Nine Ways Single-Parent Families Can Build Financial Security for the Future

Single-parent families are becoming increasingly common in the United States. The younger generation, often Millennials (born between 1982 and 1996) and Gen Z (born between 1997 and 2012), tend to view traditional nuclear family structures as outdated.

Nowadays, many young parents are adopting or raising children on their own. Studies have found that in 2019, nearly one-quarter of children under 18 in the United States were living with a single parent. Compared to other developed countries, the U.S. has the highest proportion of children living in single-parent households.

Other statistics indicate that in 2023, around 15.09 million children were living with mothers, while approximately 3.05 million children were growing up in households led by single fathers.

All these studies suggest that more and more families in the U.S. are realizing that both single-parent families and families where parents take turns in raising children are on the rise. While many often cite divorce, separation, death, or out-of-wedlock births as the primary reasons for children being raised by a single parent, new research actually shows that young parents consider marriage and tradition not to be absolute.

Around 46% of Millennials and 44% of Gen X (born between 1965 and 1980) now express that marriage is becoming outdated; they aim to create a more inclusive family where children can grow up in households with either single or dual incomes.

Despite many young parents desiring to independently raise their children without relying on a partner, the financial impact of raising children is becoming increasingly challenging in the U.S.

New data reveals that about 32% of single mothers have annual incomes of $40,000 or more, while only 10% of single mothers have incomes surpassing $80,000.

Other studies from the Pew Research Center show that the poverty rate is higher for single mothers or solo mothers, with 30% living in poverty, compared to solo fathers at only 17%.

Approximately 16% of cohabiting couples are living in poverty, while a minority of married couples (8%) have incomes below the poverty line.

Recent analysis indicates that the poverty line for a family of four in the U.S. is $29,960, with individual annual incomes for singles potentially as low as $14,891.
In recent years, record-high inflation has led to a sharp rise in the cost of living, presenting the biggest challenge for single-parent families when facing high costs of essentials such as food, utilities, and housing. This does not even include additional expenses like childcare, school fees, transportation costs, and leaving enough money for an emergency fund.

Being a single-parent family itself is already costly and challenging, requiring juggling work and family responsibilities while dealing with escalating costs and economic uncertainties, which have had a deeper impact on the expenses of single-parent families in recent years.

Now, having a solid budget is more crucial than ever before, and for single parents, planning for their children’s future to secure their well-being has become increasingly challenging.

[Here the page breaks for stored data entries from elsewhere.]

Escherichia coli serotype O:1B/Salmonella enterica serotype O:42 O antigen biosynthesis in an organism or community that the file does not name
Subsystem of SRR22360817_bin.3 (ParkinsonLab/Chicken_microbiome), a genome-scale metabolic model of an organism or community that the file does not name. It holds 3 reactions and 1 gene.
The model file names no subsystems; reactions are grouped by the subsystem or pathway that their identifiers have in BiGG, VMH, KEGG or MetaCyc.

1. UDP-N-acetyl-D-glucosamine 2-epimerase, EC 5.1.3.14
   H2O + UDP-N-acetylglucosamine -> UDP + N-Acetyl-D-mannosamine  (cytosol)
   Genes: k141_72808_3598_4695
   KEGG R00414; MetaNetX MNXR105025

2. UDP-N-acetyl-D-glucosamine 2-epimerase, EC 5.1.3.14
   UDP-N-acetylglucosamine <-> UDP-N-acetyl-D-mannosamine  (cytosol)
   Genes: k141_72808_3598_4695
   MetaNetX MNXR105024

3. N-acetyl-D-mannosamine N-acetylmannosaminohydrolase, EC 5.1.3.14
   H2O + UDP-N-acetyl-D-mannosamine -> UDP + N-Acetyl-D-mannosamine  (cytosol)
   Genes: k141_72808_3598_4695
   MetaNetX MNXR107680
One subsystem of Path2Models BMID000000140524, a genome-scale metabolic model of Chitinophaga pinensis (strain ATCC 43595 / DSM 2588 / NCIB 11800 / UQM 2034): 2 reactions and 1 gene.
The model assigns no subsystems; reactions are grouped by the KEGG pathway of their KEGG reaction. Arrows are two-way because the pipeline did not curate directions.

- 2 Farnesyl diphosphate ⇌ diphosphate(3-) + presqualene diphosphate in the intracellular. farnesyl-diphosphate:farnesyl-diphosphate farnesyltransferase (EC 2.5.1.-, 2.5.1.103, 2.5.1.21, 2.5.1.96), encoded by MetaCyc_GHYR_5699_MONOMER.
- H(+) + presqualene diphosphate + NADPH ⇌ diphosphate(3-) + squalene + NADP(+) in the intracellular. presqualene-diphosphate diphosphate-lyase (reducing, squalene-forming) (EC 1.3.1.-, 1.3.1.96, 2.5.1.21), encoded by MetaCyc_GHYR_5699_MONOMER.

Subsystem: Steroid biosynthesis
Escherichia_coli_K12_SEED_model (yw595/SEED): Valine, leucine and isoleucine biosynthesis
Organism: Escherichia coli K-12
8 reactions and 7 genes.
The model file names no subsystems; reactions are grouped by the subsystem or pathway that their identifiers have in BiGG, VMH, KEGG or MetaCyc.

- Pyruvate + H+ + 2-Oxobutyrate → CO2 + 2-Aceto-2-hydroxybutanoate in the cytosol. 2-aceto-2-hydroxybutanoate synthase (EC 4.1.3.18), encoded by (b3670andb3671)or(b0077andb0078).
- 2,3-Dihydroxy-3-methylvalerate → H2O + 3MOP in the cytosol. (R)-2,3-Dihydroxy-3-methylpentanoate hydro-lyase (EC 4.2.1.9), encoded by ilvD [b3771].
- NAD + 3-Isopropylmalate ⇌ NADH + H+ + 2-isopropyl-3-oxosuccinate in the cytosol. 3-Isopropylmalate:NAD+ oxidoreductase (EC 1.1.1.85), encoded by leuB [b0073].
- H+ + 2-isopropyl-3-oxosuccinate → CO2 + 4MOP in the cytosol. 2-Oxo-4-methyl-3-carboxypentanoate decarboxylation, encoded by leuB [b0073].
- 3-Isopropylmalate ⇌ H2O + 2-Isopropylmaleate in the cytosol. 3-Isopropylmalate hydro-lyase (EC 4.2.1.33), encoded by b0071andb0072.
- 2-Isopropylmalate ⇌ H2O + 2-Isopropylmaleate in the cytosol. 2-Isopropylmalate hydro-lyase (EC 4.2.1.33), encoded by b0071andb0072.
- Pyruvate + L-Valine ⇌ L-Alanine + 3-Methyl-2-oxobutanoate in the cytosol. L-Valine:pyruvate aminotransferase (EC 2.6.1.66), encoded by avtA [b3572].
- H2O + Acetyl-CoA + 3-Methyl-2-oxobutanoate → CoA + H+ + 2-Isopropylmalate in the cytosol. 3-Carboxy-3-hydroxy-4-methylpentanoate 3-methyl-2-oxobutanoate-lyase (EC 4.1.3.12), encoded by leuA [b0074].

Genes: b3670andb3671, b0077andb0078, ilvD, leuB, b0071andb0072, leuA, avtA
Lactobacillus plantarum strain ATCC 8014 (Tjmoutinho/Lactobacillus): Vitamin B6 metabolism
Organism: Lactiplantibacillus plantarum
7 reactions and 4 genes.
The model file names no subsystems; reactions are grouped by the subsystem or pathway that their identifiers have in BiGG, VMH, KEGG or MetaCyc.

1. D-erythrose 4-phosphate:NAD+ oxidoreductase (rxn01331_c), EC 1.2.1.72
   H2O + NAD + D-Erythrose4-phosphate -> NADH + 2 H+ + 4-Phosphoerythronate  (cytosol)
   Genes: 1590_._602_._peg_._2756

2. ATP:pyridoxal 5'-phosphotransferase (rxn00124_c), EC 2.7.1.35
   ATP + Pyridoxal <-> ADP + Pyridoxal phosphate + H+  (cytosol)
   Genes: 1590_._602_._peg_._1349

3. O-Phospho-4-hydroxy-L-threonine phospho-lyase (adding water) (rxn03446_c), EC 4.2.3.1
   H2O + 4-(Phosphonooxy)-threonine -> Phosphate + 4-Hydroxy-L-threonine  (cytosol)
   Genes: 1590_._602_._peg_._2236

4. ATP:pyridoxine 5'-phosphotransferase (rxn01396_c), EC 2.7.1.-, 2.7.1.35
   ATP + Pyridoxol <-> ADP + H+ + Pyridoxine phosphate  (cytosol)
   Genes: 1590_._602_._peg_._1349

5. ATP:pyridoxal 5'-phosphotransferase (rxn01807_c), EC 2.7.1.35
   ATP + PM <-> ADP + H+ + Pyridoxamine phosphate  (cytosol)
   Genes: 1590_._602_._peg_._1349

6. O-Phospho-4-hydroxy-L-threonine:2-oxoglutarate aminotransferase (rxn03445_c), EC 2.6.1.52
   2-Oxoglutarate + 4-(Phosphonooxy)-threonine <-> L-Glutamate + 2-Oxo-3-hydroxy-4-phosphobutanoate  (cytosol)
   Genes: 1590_._602_._peg_._2092

7. Pyridoxal 5-phosphate synthase (rxn05144_c)
   L-Glutamine + Glyceraldehyde3-phosphate + D-Ribulose5-phosphate -> 3 H2O + Phosphate + Pyridoxal phosphate + L-Glutamate + H+  (cytosol)

Genes: 1590_._602_._peg_._2756, 1590_._602_._peg_._1349, 1590_._602_._peg_._2236, 1590_._602_._peg_._2092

However, despite staggering costs, there are ways for single parents to budget and even have some cash left over each month for an emergency fund, social security, or savings.

One of the best ways for single parents to start budgeting is by understanding where your money goes each month. While you may have made some cutbacks and try to live frugally, without clear guidance or proof of where your money is going, tracking your expenses can be challenging.

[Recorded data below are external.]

r_1503_2_fwd_complex_formation | KLMA_20323_folding [cell envelope] => r 1503 2 fwd complex [cytoplasm] | several | - | - | -
r_1503_2_rvs_complex_formation | KLMA_20323_folding [cell envelope] => r 1503 2 rvs complex [cytoplasm] | several | - | - | -
KLMA_20326_Post_translation_PSTA_sec_BIP_NEFS_complex | 12 ATP [cytoplasm] + 12 H2O [cytoplasm] + KLMA 20326 translocate 3 [cytoplasm] => 12 H+ [cytoplasm] + 12 ADP [cytoplasm] + 12 phosphate [cytoplasm] + KLMA_20326 [endoplasmic reticulum] | several | - | - | -
KLMA_20326_Survaliancecplx formation of misfoled protein_Yos9p_Hrd1p_Hrd3p | 8 Ubiquitin for Transfer [cytoplasm] + KLMA_20326_misf_G5 [endoplasmic reticulum] => 8 Ubiquitin [cytoplasm] + KLMA 20326 misf G6 [cytoplasm] | several | - | - | -
KLMA 20326 mature LDSV Arf1p Sec3p Sec5p Sec6p Sec8p Sec10p Sec15p Exo70p Exo84p Sec4p Chc1p Clc1p | H2O [cytoplasm] + GTP [cytoplasm] + KLMA 20326 mature[Golgi] [Golgi] => H+ [cytoplasm] + phosphate [cytoplasm] + GDP [cytoplasm] + KLMA_20326_folding [cell envelope] | several | - | - | -
r_1703_6_complex_formation | KLMA_20326_folding [cell envelope] => r 1703 6 complex [cytoplasm] | several | - | - | -
Importing KLMA_20351 into m | KLMA 20351 peptide [cytoplasm] => KLMA 20351 peptide [mitochondrion] | several | - | - | -
export KLMA_20351 subunit from m | KLMA 20351 subunit [mitochondrion] => KLMA 20351 subunit [cytoplasm] | several | - | - | -
KLMA_20366 Signal peptidase | H2O [cytoplasm] + KLMA 20366 translocate 3 [cytoplasm] => KLMA_20366 [endoplasmic reticulum] + KLMA_20366_sp [endoplasmic reticulum] | several | - | - | -
KLMA_20366_export sp to cytosol | KLMA_20366_sp [endoplasmic reticulum] => KLMA 20366 sp [cytoplasm] | several | - | - | -
KLMA_20366_M9_Survaliancecplx formation of misfoled protein_Yos9p_Hrd1p_Hrd3p | 8 Ubiquitin for Transfer [cytoplasm] + KLMA_20366_M9_misf_G5 [endoplasmic reticulum] => 8 Ubiquitin [cytoplasm] + KLMA 20366 M9 misf G6 [cytoplasm] | several | - | - | -
KLMA 20366 M9 ERAD sec Dsk2p Rad23p Png1p Uba1p complex | KLMA 20366 M9 misf G6 [cytoplasm] => 4 N-acetyl-alpha-D-glucosamine 1-phosphate [cytoplasm] + 14 D-mannose [endoplasmic reticulum] + KLMA 20366 misfolding [cytoplasm] | several | - | - | -
KLMA 20366 M8 GNG G4 mature LDSV Arf1p Sec3p Sec5p Sec6p Sec8p Sec10p Sec15p Exo70p Exo84p Sec4p Chc1p Clc1p | H2O [cytoplasm] + GTP [cytoplasm] + KLMA 20366 M8 GNG G4 mature[Golgi] [Golgi] => H+ [cytoplasm] + phosphate [cytoplasm] + GDP [cytoplasm] + KLMA_20366_folding [cell envelope] | several | - | - | -
r_1368_17_complex_formation | KLMA_20366_folding [cell envelope] => r 1368 17 complex [cytoplasm] | several | - | - | -
r_1451_8_fwd_complex_formation | KLMA_20366_folding [cell envelope] => r 1451 8 fwd complex [cytoplasm] | several | - | - | -
Gut microbiome atlas model msp_0329: D-Glutamine and D-glutamate metabolism
Organism: Clostridium butyricum (metagenomic species pangenome msp_0329)
3 reactions.
The model file names no subsystems; reactions are grouped by the subsystem or pathway that their identifiers have in BiGG, VMH, KEGG or MetaCyc.

1. L-Glutamate racemase (rxn00193), EC 5.1.1.3
   L-Glutamate <=> D-Glutamate  (cytosol)

2. UDP-N-acetylmuramoyl-L-alanine:D-glutamate ligase(ADP-forming) (rxn02008), EC 6.3.2.9
   ATP + D-Glutamate + UDP-N-acetylmuramoyl-L-alanine => ADP + Phosphate + H+ + UDP-N-acetylmuramoyl-L-alanyl-D-glutamate  (cytosol)

3. UDP-N-acetylmuramate:L-alanine ligase (ADP-forming) (rxn02286), EC 6.3.2.8
   ATP + L-Alanine + UDP-MurNAc => ADP + Phosphate + H+ + UDP-N-acetylmuramoyl-L-alanine  (cytosol)
110. isotetradecanoyl-CDPdiacylglycerol-serine O-phosphatidyltransferase (PSSAI14), EC 2.7.8.8
   CDP-1,2-diisotetradecanoylglycerol (12-methyl-tridecanoyl, iso-C14) + L-serine → CMP + H+ + Phosphatidylserine (12-methyl-tridecanoyl, iso-C14)  (cytosol)
   Genes: A1UE_RS07265

111. isotetradecanoyl-phosphatidylserine decarboxylase (PSDI14), EC 4.1.1.65
   H+ + Phosphatidylserine (12-methyl-tridecanoyl, iso-C14) → CO2 + Phosphatidylethanolamine (12-methyl-tridecanoyl, iso-C14)  (cytosol)
   Genes: WP_000934938.1 or A1UE_RS22340

112. isopentadecanoyl-glycerol-3-phosphate O-acyltransferase (G3PATI15), EC 2.3.1.15
   Glycerol 3-phosphate + H+ + fa3coa,Iso-C15:0 CoA Isopentadecanoyl-CoA → 1-isopentadecanoyl-sn-glycerol 3-phosphate (13-methyl-tetradecanoyl, iso-C15) + CoA  (cytosol)
   Genes: (A1UE_RS23515 or WP_001272796.1) or (A1UE_RS04625 and A1UE_RS15725)

113. isopentadecanoyl-1-acylglycerol-3-phosphate O-acyltransferase (ACOAAGPATI15), EC 2.3.1.51
   1-isopentadecanoyl-sn-glycerol 3-phosphate (13-methyl-tetradecanoyl, iso-C15) + fa3coa,Iso-C15:0 CoA Isopentadecanoyl-CoA → CoA + H+ + 1,2-diisopentadecanoyl-sn-glycerol 3-phosphate (13-methyl-tetradecanoyl, iso-C15)  (cytosol)
   Genes: WP_000965722.1 or A1UE_RS04815

114. isopentadecanoyl-phosphatidate cytidylyltransferase (DASYNI15), EC 2.7.7.41
   CTP + H+ + 1,2-diisopentadecanoyl-sn-glycerol 3-phosphate (13-methyl-tetradecanoyl, iso-C15) → CDP-1,2-diisopentadecanoylglycerol (13-methyl-tetradecanoyl, iso-C15) + Diphosphate  (cytosol)
   Genes: A1UE_RS20680 or WP_000922446.1

115. isopentadecanoyl-CDPdiacylglycerolsn-glycerol-3-phosphate 3-phosphatidyltransferase (PGSAI15), EC 2.7.8.5
   CDP-1,2-diisopentadecanoylglycerol (13-methyl-tetradecanoyl, iso-C15) + Glycerol 3-phosphate → CMP + H+ + Phosphatidylglycerophosphate (13-methyltetradecanoyl, iso-C15)  (cytosol)
   Genes: WP_001160187.1 or A1UE_RS10925

116. isopentadecanoyl-Phosphatidylglycerophosphate phosphohydrolase (PGPPI15), EC 3.1.3.27
   H2O + Phosphatidylglycerophosphate (13-methyltetradecanoyl, iso-C15) → Phosphatidylglycerol (13-methyltetradecanoyl, iso-C15) + phosphate  (cytosol)
   Genes: (WP_000154044.1 or A1UE_RS19520) or (WP_001256538.1 or A1UE_RS14530)

117. isopentadecanoyl-CDPdiacylglycerol-serine O-phosphatidyltransferase (PSSAI15), EC 2.7.8.8
   CDP-1,2-diisopentadecanoylglycerol (13-methyl-tetradecanoyl, iso-C15) + L-serine → CMP + H+ + Phosphatidylserine (13-methyl-tetradecanoyl, iso-C15)  (cytosol)
   Genes: A1UE_RS07265

118. isopentadecanoyl-phosphatidylserine decarboxylase (PSDI15), EC 4.1.1.65
   H+ + Phosphatidylserine (13-methyl-tetradecanoyl, iso-C15) → CO2 + Phosphatidylethanolamine (13-methyl-tetradecanoyl, iso-C15)  (cytosol)
   Genes: A1UE_RS22340 or WP_000934938.1

119. isohexadecanoyl-glycerol-3-phosphate O-acyltransferase (G3PATI16), EC 2.3.1.15
   Glycerol 3-phosphate + H+ + fa6coa,Iso-C16:0 CoA Isohexadecanoyl-CoA → 1-isohexadecanoyl-sn-glycerol 3-phosphate (14-methyl-pentadecanoyl, iso-C16) + CoA  (cytosol)
   Genes: (WP_001272796.1 or A1UE_RS23515) or (A1UE_RS15725 and A1UE_RS04625)

120. isohexadecanoyl-1-acylglycerol-3-phosphate O-acyltransferase (ACOAAGPATI16), EC 2.3.1.51
   1-isohexadecanoyl-sn-glycerol 3-phosphate (14-methyl-pentadecanoyl, iso-C16) + fa6coa,Iso-C16:0 CoA Isohexadecanoyl-CoA → CoA + H+ + 1,2-diisohexadecanoyl-sn-glycerol 3-phosphate (14-methyl-pentadecanoyl, iso-C16)  (cytosol)
   Genes: A1UE_RS04815 or WP_000965722.1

Gather all your bills, bank statements, and pay stubs. By analyzing your income and keeping records of your expenses, you will have a better understanding of your earnings and where all your money is going.

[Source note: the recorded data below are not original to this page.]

AGORA2 Treponema vincentii ATCC 35580: Folate metabolism
Organism: Treponema vincentii ATCC 35580
12 reactions and 5 genes.

- meso-2,6-Diaminoheptanedioate + H2O + NADP+ <-> H+ + L-2-Amino-6-oxopimelate + NADPH + Ammonium in the cytosol. Meso-diaminopimelate D-dehydrogenase (EC 1.4.1.16), no gene assigned. MetaNetX MNXR93769.
- 2-Amino-4-hydroxy-6-hydroxymethyl-7,8-dihydropteridine + 4-Aminobenzoate -> Dihydropteroate + H2O in the cytosol. dihydropteroate synthase (EC 2.5.1.15), encoded by TREVI0001_RS08760. MetaNetX MNXR1587.
- ATP + Dihydropteroate + L-glutamate -> ADP + 7,8-Dihydrofolate + H+ + phosphate in the cytosol. dihydrofolate synthase (EC 6.3.2.12), encoded by TREVI0001_RS10225 and TREVI0001_RS10225. MetaNetX MNXR32670.
- 2 NAD+ + 5,6,7,8-Tetrahydrofolate <-> Folate + H+ + 2 NADH in the cytosol. tetrahydrofolate NAD oxidoreductase (EC 1.5.1.3), no gene assigned. MetaNetX MNXR14706.
- ATP + L-glutamate + 5,6,7,8-Tetrahydrofolate -> ADP + H+ + phosphate + Tetrahydrofolyl-[Glu](2) in the cytosol. TetrahydrofolateL-glutamate gamma-ligase (ADP-forming) (EC 6.3.2.17), encoded by TREVI0001_RS10225 and TREVI0001_RS10225. MetaNetX MNXR82872.
- ATP + Formate + 5,6,7,8-Tetrahydrofolate -> 10-Formyltetrahydrofolate + ADP + phosphate in the cytosol. Formate-Tetrahydrofolate Ligase (EC 6.3.2.17), encoded by TREVI0001_RS00520. MetaNetX MNXR2319.
- 10-Formyltetrahydrofolate + ATP + 4 L-glutamate -> 10-formyltetrahydrofolate-[Glu](5) + ADP + 3 H2O + H+ + phosphate in the cytosol. Folylpolyglutamate Synthetase (10Fthf) (EC 6.3.2.17), encoded by TREVI0001_RS10225 and TREVI0001_RS10225. MetaNetX MNXR81305.
- H2O + 5,10-Methenyltetrahydrofolate <-> 10-Formyltetrahydrofolate + H+ in the cytosol. Methenyltetrahydrofolate Cyclohydrolase (EC 3.5.4.9), encoded by TREVI0001_RS00520 or (TREVI0001_RS00145 and TREVI0001_RS00145). Rhea 23703; KEGG R01655; MetaNetX MNXR101748.
- 2-Amino-4-hydroxy-6-hydroxymethyl-7,8-dihydropteridine + ATP -> 2-Amino-4-hydroxy-6-hydroxymethyl-7,8-dihydropteridine diphosphate + AMP + H+ in the cytosol. 2-amino-4-hydroxy-6-hydroxymethyldihydropteridine diphosphokinase (EC 2.7.6.3), encoded by TREVI0001_RS08410. MetaNetX MNXR55638.
- 2-Amino-4-hydroxy-6-hydroxymethyl-7,8-dihydropteridine diphosphate + 4-Aminobenzoate -> Dihydropteroate + Diphosphate in the cytosol. dihydropteroate synthase (EC 2.5.1.15), encoded by TREVI0001_RS08760. MetaNetX MNXR69004.
- 5-Methyltetrahydrofolate + NADP+ <-> 2 H+ + 5,10-Methylenetetrahydrofolate + NADPH in the cytosol. methylenetetrahydrofolate reductase NADPH2 (EC 1.5.1.20), no gene assigned. MetaNetX MNXR3645.
- 5,10-Methylenetetrahydrofolate + NADP+ <-> 5,10-Methenyltetrahydrofolate + NADPH in the cytosol. Methylenetetrahydrofolate Dehydrogenase (NADP) (EC 1.5.1.5), encoded by TREVI0001_RS00145 and TREVI0001_RS00145. Rhea 22815; KEGG R01220; MetaNetX MNXR101749.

Consider how your income compares to your expenditures. You also need to look into any debts you might owe and the amount you save each month.

By visualizing your financial situation, you will begin to see where you may be spending more than necessary, which areas to cut back on, and which areas, such as debts or savings, need more attention.

Once you have gathered all the information, you can plan a possible roadmap to help you better organize all financial matters in a way that makes sense to you.

The four main budget categories to consider include:
– Income
– Expenses
– Debt
– Savings

For every paycheck you receive, consider how much you have earned and where that money is going. By examining your expenses, you will have a better understanding of where your most significant expenditures lie.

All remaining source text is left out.